Turkey to Release Tens of Thousands of Prisoners to Make Room for Coup Suspects

The Sincan prison near Ankara, Turkey, in 2012. The country said in a decree on Wednesday that it would begin releasing up to 38,000 prisoners, or roughly one in five behind bars. Credit Adem Altan/Agence France-Presse — Getty Images
The Sincan prison near Ankara, Turkey, in 2012. The country said in a decree on Wednesday that it would begin releasing up to 38,000 prisoners, or roughly one in five behind bars. Credit Adem Altan/Agence France-Presse — Getty Images


Date posted: August 19, 2016

TIM ARANGO and CEYLAN YEGINSU

ISTANBUL — Turkey said on Wednesday that it would empty its prisons of tens of thousands of criminals to make room for the wave of journalists, teachers, lawyers and judges rounded up in connection with last month’s failed coup.

The startling decision to put so many criminals convicted of nonviolent offenses back on the streets is a measure of the strains on the state as President Recep Tayyip Erdogan expands a wide-ranging purge of those suspected of being enemies of the government. The efforts have created gaping holes in government institutions, the judiciary, schools, the news media and countless other professions.

Acting under powers granted by a state of emergency and allowing the state to bypass Parliament to enact new laws, Turkey said in a decree issued on Wednesday that it would begin releasing up to 38,000 prisoners, or roughly one in five people behind bars. Most will be freed by the end of the week.

The government has blamed the coup attempt, which unfolded the night of July 15 as a rebel faction of the military sought to topple the government, on Fethullah Gulen, an Islamic cleric who lives in self-exile in rural Pennsylvania and whose followers have long filled positions in state institutions, including the military. But the state has gone well beyond arresting only the military officers suspected of planning the coup attempt.
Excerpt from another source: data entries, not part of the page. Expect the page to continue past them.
Molybdopterin biosynthesis in Lomentospora prolificans

Class: Cofactor biosynthesis. Proteins placed by automatic annotation (unreviewed entries).

Member: molybdopterin synthase (EC 2.8.1.12). Genes: cnxH (jhhlp_004170, A0A2N3NAU0)
  2 [molybdopterin-synthase sulfur-carrier protein]-C-terminal-Gly-aminoethanethioate + cyclic pyranopterin phosphate + H2O = molybdopterin + 2 [molybdopterin-synthase sulfur-carrier protein]-C-terminal Gly-Gly + 2 H(+) [RHEA:26333]
Member: molybdopterin molybdotransferase (EC 2.10.1.1); molybdopterin adenylyltransferase (EC 2.7.7.75). Genes: jhhlp_003618 (A0A2N3N993), jhhlp_002513 (A0A2N3NE53)
  adenylyl-molybdopterin + molybdate = Mo-molybdopterin + AMP + H(+) [RHEA:35047]
  molybdopterin + ATP + H(+) = adenylyl-molybdopterin + diphosphate [RHEA:31331]
Member: molybdopterin-synthase adenylyltransferase (EC 2.7.7.80); molybdopterin synthase sulfurtransferase (EC 2.8.1.11). Genes: uba4 (jhhlp_007040, A0A2N3N1K8)
  [molybdopterin-synthase sulfur-carrier protein]-C-terminal Gly-Gly + ATP + H(+) = [molybdopterin-synthase sulfur-carrier protein]-C-terminal Gly-Gly-AMP + diphosphate [RHEA:43616]
  [molybdopterin-synthase sulfur-carrier protein]-C-terminal Gly-Gly-AMP + S-sulfanyl-L-cysteinyl-[cysteine desulfurase] + AH2 = [molybdopterin-synthase sulfur-carrier protein]-C-terminal-Gly-aminoethanethioate + L-cysteinyl-[cysteine desulfurase] + A + AMP + 2 H(+) [RHEA:48612]
Member: cyclic pyranopterin monophosphate synthase (EC 4.6.1.17); GTP 3',8-cyclase (EC 4.1.99.22). Genes: jhhlp_000272 (A0A2N3NKL7)
  (8S)-3',8-cyclo-7,8-dihydroguanosine 5'-triphosphate = cyclic pyranopterin phosphate + diphosphate [RHEA:49580]
  GTP + AH2 + S-adenosyl-L-methionine = (8S)-3',8-cyclo-7,8-dihydroguanosine 5'-triphosphate + 5'-deoxyadenosine + L-methionine + A + H(+) [RHEA:49576]
Other members. Genes: cnxG (jhhlp_007094, A0A2N3N1N7)
Pentose and glucuronate interconversions - Oenanthe melanoleuca (Eastern black-eared wheatear)
KEGG pathway oma00040
Organism: Oenanthe melanoleuca (Eastern black-eared wheatear) (Eukaryotes > Animals > Birds > Passeriformes)
Class: Metabolism > Carbohydrate metabolism

Glucuronate pathway (uronate pathway) (module M00014, complete in this genome)
Step 1: UDP-glucose <=> UDP-glucuronate. UDP-glucose + H2O + 2 NAD+ <=> UDP-glucuronate + 2 NADH + 2 H+ (R00286, EC 1.1.1.22). Catalysed by UDPglucose 6-dehydrogenase: UGDH (130252042).
Step 2: UDP-glucuronate <=> beta-D-Glucuronoside. UDP-glucuronate + ROH <=> UDP + beta-D-Glucuronoside (R01383, EC 2.4.1.17). Catalysed by glucuronosyltransferase: 130252843, 130255407, 130255409, 130255410, 130255411, 130255412, 130255413, 130255414, 130255415, 130255416, 130255417, 130255586, 130255588, 130255604.
Step 3: beta-D-Glucuronoside => D-Glucuronate. H2O + beta-D-Glucuronoside <=> D-Glucuronate + Alcohol (R01478, EC 3.2.1.31). Catalysed by beta-glucuronidase: GUSB (130260910); klotho: KL (130258176).
Step 4: D-Glucuronate <=> L-Gulonate. L-Gulonate + NADP+ <=> D-Glucuronate + NADPH + H+ (R01481, EC 1.1.1.2). Catalysed by alcohol dehydrogenase (NADP+): AKR1A1 (130255962).
Step 5: L-Gulonate <=> 3-Dehydro-L-gulonate. L-Gulonate + NAD+ <=> 3-Dehydro-L-gulonate + NADH + H+ (R02640, EC 1.1.1.45). Catalysed by L-gulonate 3-dehydrogenase: CRYL1 (130266126).
Step 6: 3-Dehydro-L-gulonate <=> L-Xylulose. 3-Dehydro-L-gulonate <=> L-Xylulose + CO2 (R01905, EC 4.1.1.34). Catalysed by dehydro-L-gulonate decarboxylase: BKGD (130258985).
Step 7: L-Xylulose <=> Xylitol. Xylitol + NADP+ <=> L-Xylulose + NADPH + H+ (R01904, EC 1.1.1.10). Catalysed by L-xylulose reductase: DCXR (130260473).
Step 8: Xylitol <=> D-Xylulose. Xylitol + NAD+ <=> D-Xylulose + NADH + H+ (R01896, EC 1.1.1.14). Catalysed by L-iditol 2-dehydrogenase: SORD (130257189).
Step 9: D-Xylulose <=> D-Xylulose 5-phosphate. ATP + D-Xylulose <=> ADP + D-Xylulose 5-phosphate (R01639, EC 2.7.1.17). Catalysed by xylulokinase: XYLB (130249523).

Further reactions
D-Glucose 1-phosphate => UDP-glucose. UTP + D-Glucose 1-phosphate <=> Diphosphate + UDP-glucose (R00289, EC 2.7.7.9). Catalysed by UTP--glucose-1-phosphate uridylyltransferase: UGP2 (130251913).
Xylitol <=> D-Xylose. Xylitol + NADP+ <=> D-Xylose + NADPH + H+ (R01431, EC 1.1.1.21). Catalysed by aldehyde reductase: 130263161, 130263181, 130263185, 130263194, 130263269.
D-Ribulose 5-phosphate <=> D-Xylulose 5-phosphate (R01529, EC 5.1.3.1). Catalysed by ribulose-phosphate 3-epimerase: RPE (130255348).
L-Arabitol <=> L-Arabinose. L-Arabitol + NAD+ <=> L-Arabinose + NADH + H+ (R01758, EC 1.1.1.21). Catalysed by aldehyde reductase: 130263161, 130263181, 130263185, 130263194, 130263269.
L-Arabitol <=> L-Arabinose. L-Arabitol + NADP+ <=> L-Arabinose + NADPH + H+ (R01759, EC 1.1.1.21). Catalysed by aldehyde reductase: 130263161, 130263181, 130263185, 130263194, 130263269.
D-Ribitol 5-phosphate <=> CDP-ribitol. CTP + D-Ribitol 5-phosphate <=> Diphosphate + CDP-ribitol (R02921, EC 2.7.7.40). Catalysed by D-ribitol-5-phosphate cytidylyltransferase: CRPPA (130249498).

Modules complete in this genome
Ascorbate biosynthesis, animals, glucose-1P => ascorbate (M00129)
Glucuronate pathway (uronate pathway) (M00014)
# Nicotinate and nicotinamide metabolism - Aureliella helgolandensis
KEGG pathway ahel00760
Organism: Aureliella helgolandensis (Prokaryotes > Bacteria > Planctomycetota > Aureliella)
Class: Metabolism > Metabolism of cofactors and vitamins

[NAD biosynthesis, aspartate => quinolinate => NAD (module M00115, complete in this genome)]
1. L-Aspartate => Iminoaspartate. L-Aspartate + Oxygen <=> Iminoaspartate + Hydrogen peroxide (R00481, EC 1.4.3.16). Catalysed by L-aspartate oxidase: nadB (Q31a_16160).
2. Iminoaspartate => Quinolinate. Quinolinate + 2 H2O + Orthophosphate <=> Iminoaspartate + Glycerone phosphate (R04292, EC 2.5.1.72). Catalysed by quinolinate synthase: nadA (Q31a_23060).
3. Quinolinate => Nicotinate D-ribonucleotide. Nicotinate D-ribonucleotide + Diphosphate + CO2 <=> Quinolinate + 5-Phospho-alpha-D-ribose 1-diphosphate (R03348, EC 2.4.2.19). Catalysed by nicotinate-nucleotide pyrophosphorylase (carboxylating): nadC (Q31a_04310).
4. Nicotinate D-ribonucleotide <=> Deamino-NAD+. ATP + Nicotinate D-ribonucleotide <=> Diphosphate + Deamino-NAD+ (R03005, EC 2.7.7.1, 2.7.7.18). Catalysed by nicotinate-nucleotide adenylyltransferase: nadD (Q31a_57340); HTH-type transcriptional regulator, transcriptional repressor of NAD biosynthesis genes: nadR (Q31a_28480).
5. Deamino-NAD+ => NAD+. ATP + Deamino-NAD+ + L-Glutamine + H2O <=> AMP + Diphosphate + NAD+ + L-Glutamate (R00257, EC 6.3.5.1). Catalysed by NAD+ synthase (glutamine-hydrolysing): nadE (Q31a_63720).

[Further reactions]
Succinate semialdehyde => Succinate. Succinate semialdehyde + NAD+ + H2O <=> Succinate + NADH + H+ (R00713, EC 1.2.1.16). Catalysed by succinate-semialdehyde dehydrogenase / glutarate-semialdehyde dehydrogenase: gabD1 (Q31a_49030).
Succinate semialdehyde => Succinate. Succinate semialdehyde + NADP+ + H2O <=> Succinate + NADPH + H+ (R00714, EC 1.2.1.16, 1.2.1.79). Catalysed by succinate-semialdehyde dehydrogenase / glutarate-semialdehyde dehydrogenase: gabD1.
Nicotinate D-ribonucleotide => Nicotinate D-ribonucleoside. Nicotinate D-ribonucleotide + H2O <=> Nicotinate D-ribonucleoside + Orthophosphate (R03346, EC 3.1.3.5). Catalysed by 5'-nucleotidase: nagD (Q31a_62090); 5'/3'-nucleotidase: surE (Q31a_20390).
Nicotinate D-ribonucleoside <=> Nicotinate. Nicotinate D-ribonucleoside + Orthophosphate <=> Nicotinate + alpha-D-Ribose 1-phosphate + H+ (R02295, EC 2.4.2.1). Catalysed by purine-nucleoside phosphorylase: punA_1 (Q31a_30610), punA_2 (Q31a_30620).
Nicotinamide D-ribonucleotide <=> NAD+. ATP + Nicotinamide D-ribonucleotide <=> Diphosphate + NAD+ (R00137, EC 2.7.7.1, 2.7.7.18). Catalysed by nicotinate-nucleotide adenylyltransferase: nadD; HTH-type transcriptional regulator, transcriptional repressor of NAD biosynthesis genes: nadR.
NAD+ => NADP+. ATP + NAD+ <=> ADP + NADP+ (R00104, EC 2.7.1.23). Catalysed by NAD+ kinase: ppnK (Q31a_55780).
NAD+ <=> NADP+. NADPH + NAD+ <=> NADP+ + NADH (R00112, EC 1.6.1.1). Catalysed by NAD(P) transhydrogenase: sthA (Q31a_05640).
NAD+ <=> NADP+. NADPH + NAD+ + H+ <=> NADP+ + NADH + H+ (R13176, EC 7.1.1.1). Catalysed by proton-translocating NAD(P)+ transhydrogenase subunit alpha: pntAA (Q31a_31960), pntA (Q31a_31970); proton-translocating NAD(P)+ transhydrogenase subunit beta: pntB (Q31a_31980).
Nicotinamide D-ribonucleotide => Nicotinate D-ribonucleotide. Nicotinamide D-ribonucleotide + H2O <=> Nicotinate D-ribonucleotide + Ammonia (R02322, EC 3.5.1.42). Catalysed by nicotinamide-nucleotide amidase: pncC (Q31a_23720).
Nicotinamide D-ribonucleotide => Nicotinamide-beta-riboside. Nicotinamide D-ribonucleotide + H2O <=> Nicotinamide-beta-riboside + Orthophosphate (R02323, EC 3.1.3.5). Catalysed by 5'-nucleotidase: nagD; 5'/3'-nucleotidase: surE.
Nicotinamide-beta-riboside <=> Nicotinamide. Nicotinamide-beta-riboside + Orthophosphate <=> Nicotinamide + alpha-D-Ribose 1-phosphate (R02294, EC 2.4.2.1). Catalysed by purine-nucleoside phosphorylase: punA_1, punA_2.
Nicotinamide-beta-riboside => Nicotinamide D-ribonucleotide. ATP + Nicotinamide-beta-riboside <=> ADP + Nicotinamide D-ribonucleotide (R02324, EC 2.7.1.22). Catalysed by HTH-type transcriptional regulator, transcriptional repressor of NAD biosynthesis genes: nadR.

[Modules complete in this genome]
NAD biosynthesis, aspartate => quinolinate => NAD (M00115)
A KEGG organism pathway
Organism: Ferruginibacter lapsinanis (Prokaryotes > Bacteria > Bacteroidota > Ferruginibacter)
Only part of this genome's gene assignments is listed here.

Reactions
* L-Glutamate => gamma-L-Glutamyl-L-cysteine. ATP + L-Glutamate + L-Cysteine <=> ADP + Orthophosphate + gamma-L-Glutamyl-L-cysteine (R00894, EC 6.3.2.2). Catalysed by glutamate---cysteine ligase / carboxylate-amine ligase: LK994_08800.
* Glutathione => Glutathione disulfide. Hydrogen peroxide + 2 Glutathione <=> Glutathione disulfide + 2 H2O (R00274, EC 1.11.1.9). Catalysed by glutathione peroxidase: LK994_05925, LK994_06255.
* Glutathione => Cys-Gly + L-Glutamate. Glutathione + H2O <=> Cys-Gly + L-Glutamate (R00494, EC 3.4.19.13). Catalysed by gamma-glutamyltranspeptidase / glutathione hydrolase: ggt (LK994_08205).
* Cys-Gly => Glycine + L-Cysteine. Cys-Gly + H2O <=> L-Cysteine + Glycine (R00899, EC 3.4.11.2). Catalysed by aminopeptidase N: LK994_07230, LK994_13420.
* Glutathione + L-Amino acid => (5-L-Glutamyl)-L-amino acid + Cys-Gly. Glutathione + L-Amino acid <=> Cys-Gly + (5-L-Glutamyl)-L-amino acid (R01262, EC 2.3.2.2). Catalysed by gamma-glutamyltranspeptidase / glutathione hydrolase: ggt.
* R-S-Glutathione => R-S-Cysteinylglycine + L-Glutamate. R-S-Glutathione + H2O <=> R-S-Cysteinylglycine + L-Glutamate (R03916, EC 2.3.2.2). Catalysed by gamma-glutamyltranspeptidase / glutathione hydrolase: ggt.
* R-S-Cysteinylglycine => S-Substituted L-cysteine + Glycine. R-S-Cysteinylglycine + H2O <=> S-Substituted L-cysteine + Glycine (R04951, EC 3.4.11.2). Catalysed by aminopeptidase N: LK994_07230, LK994_13420.
* NADP+ => NADPH. Isocitrate + NADP+ <=> 2-Oxoglutarate + CO2 + NADPH + H+ (R00267, EC 1.1.1.42). Catalysed by isocitrate dehydrogenase: LK994_06995.

The pathway described above: Glutathione metabolism - Ferruginibacter lapsinanis
KEGG pathway flp00480
Class: Metabolism > Metabolism of other amino acids
MapMan bin: Protein modification > glycosylation > N-linked glycosylation > dolichol-phosphate biosynthesis > polyprenol reductase (PPRD)
Species: Schrenkiella parvula
Database: MapMan bin assignment (PLAZA 5.0)
Identifier: 18.1.1.1.1
Parent terms: is a Protein modification > glycosylation > N-linked glycosylation > dolichol-phosphate biosynthesis

Genes assigned to this bin (3):
- Sp3g29780
- Sp3g29790
- Sp3g29800
EMBL GEMs Caballeronia sordidicola: Glyoxylate Metabolism
Organism: Caballeronia sordidicola
4 reactions and 5 genes.
The model file names no subsystems; reactions are grouped by the subsystem or pathway that their identifiers have in BiGG, VMH, KEGG or MetaCyc.

1. Glyoxalate carboligase (GLXCL), EC 4.1.1.47
   2 Glyoxylate + H+ => 2-Hydroxy-3-oxopropanoate + CO2  (cytosol)
   Genes: WP_060857151.1

2. Glycerate kinase (GLYCK), EC 2.7.1.31
   ATP + (R)-Glycerate => 3-Phospho-D-glycerate + ADP + H+  (cytosol)
   Genes: WP_060857193.1

3. Glycolate dehydrogenase (NAD) (GLYCLTDx), EC 1.1.1.79
   Glyoxylate + H+ + NADH => Glycolate + NAD+  (cytosol)
   Genes: WP_060817425.1 or WP_060856239.1 or WP_082850630.1

4. Glycolate dehydrogenase (NADP) (GLYCLTDy), EC 1.1.1.79
   Glyoxylate + H+ + NADPH => Glycolate + NADP+  (cytosol)
   Genes: WP_060817425.1 or WP_060856239.1 or WP_082850630.1

Genes: WP_060857151.1, WP_060857193.1, WP_060817425.1, WP_060856239.1, WP_082850630.1
Novobiocin biosynthesis - Croceiramulus getboli
KEGG pathway cget00401
Organism: Croceiramulus getboli (Prokaryotes > Bacteria > Bacteroidota > Croceiramulus)
Only part of this genome's gene assignments is listed here.
Class: Metabolism > Biosynthesis of other secondary metabolites

Reactions:
* L-Tyrosine <=> 3-(4-Hydroxyphenyl)pyruvate. L-Tyrosine + 2-Oxoglutarate <=> 3-(4-Hydroxyphenyl)pyruvate + L-Glutamate (R00734, EC 2.6.1.9). Catalysed by histidinol-phosphate aminotransferase: hisC (P8624_11745).
Nucleotide excision repair - Rhodoferax saidenbachensis
KEGG pathway rsb03420
Organism: Rhodoferax saidenbachensis (Prokaryotes > Bacteria > Betaproteobacteria > Rhodoferax)
Only part of this genome's gene assignments is listed here.
Class: Genetic Information Processing > Replication and repair

[Genes]
* ligA (RS694_09715): DNA ligase (NAD+) [K01972; EC 6.5.1.2]
* RS694_03365: excinuclease ABC subunit A [K03701]
* RS694_18915: ABC-ATPase UvrA [K03701]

Prisons filled to capacity in the weeks after the coup attempt, and many detainees slept in the communal spaces of jails, often without any bedding, said Ozturk Turkdogan, the president of the Human Rights Association in Turkey. The authorities have also used sports arenas to house the flood of prisoners.

“This is a serious case of bad treatment, and the prisoners are suffering from serious health concerns as a result,” Mr. Turkdogan said.

More than 40,000 people have been detained or arrested on coup-related charges, officials say. Tens of thousands of others, including teachers, police officers, state bureaucrats and even airline employees, have lost their jobs. In some cases, the state has seized assets without due process, activists say.

“There are a lot of arbitrary practices,” said Andrew Gardner, a researcher on Turkey for Amnesty International.

Under the prisoner-release plan, convicted criminals who have served at least half of their sentences will be freed on supervised parole. The government said that those guilty of murder, rape or other violent crimes were not eligible for release.

“The conditions of prisons were already bad before the coup attempt because they were over capacity,” said Sezgin Tanrikulu, a lawmaker with the main secular opposition group, the Republican People’s Party. Now, he said, “We have heard reports of two to three people sharing beds and having to sleep in corridors.”

Mr. Tanrikulu said his party supported the prisoner-release program as a necessary measure to reduce overcrowding, but he added that it should have been done in consultation with Parliament. “It is not right to use the state of emergency to subvert the rule of law in Turkey,” he said.

Rights activists have raised concerns that the government is making no distinction between those who committed criminal acts to support the coup and people who might only have donated money to charities linked to Mr. Gulen, held accounts at banks affiliated with him or attended schools associated with the cleric.

At the same time, Mr. Erdogan’s government has accelerated an already widespread crackdown on freedom of expression, shutting down more than 100 news outlets suspected of holding links to Mr. Gulen and arresting dozens of journalists.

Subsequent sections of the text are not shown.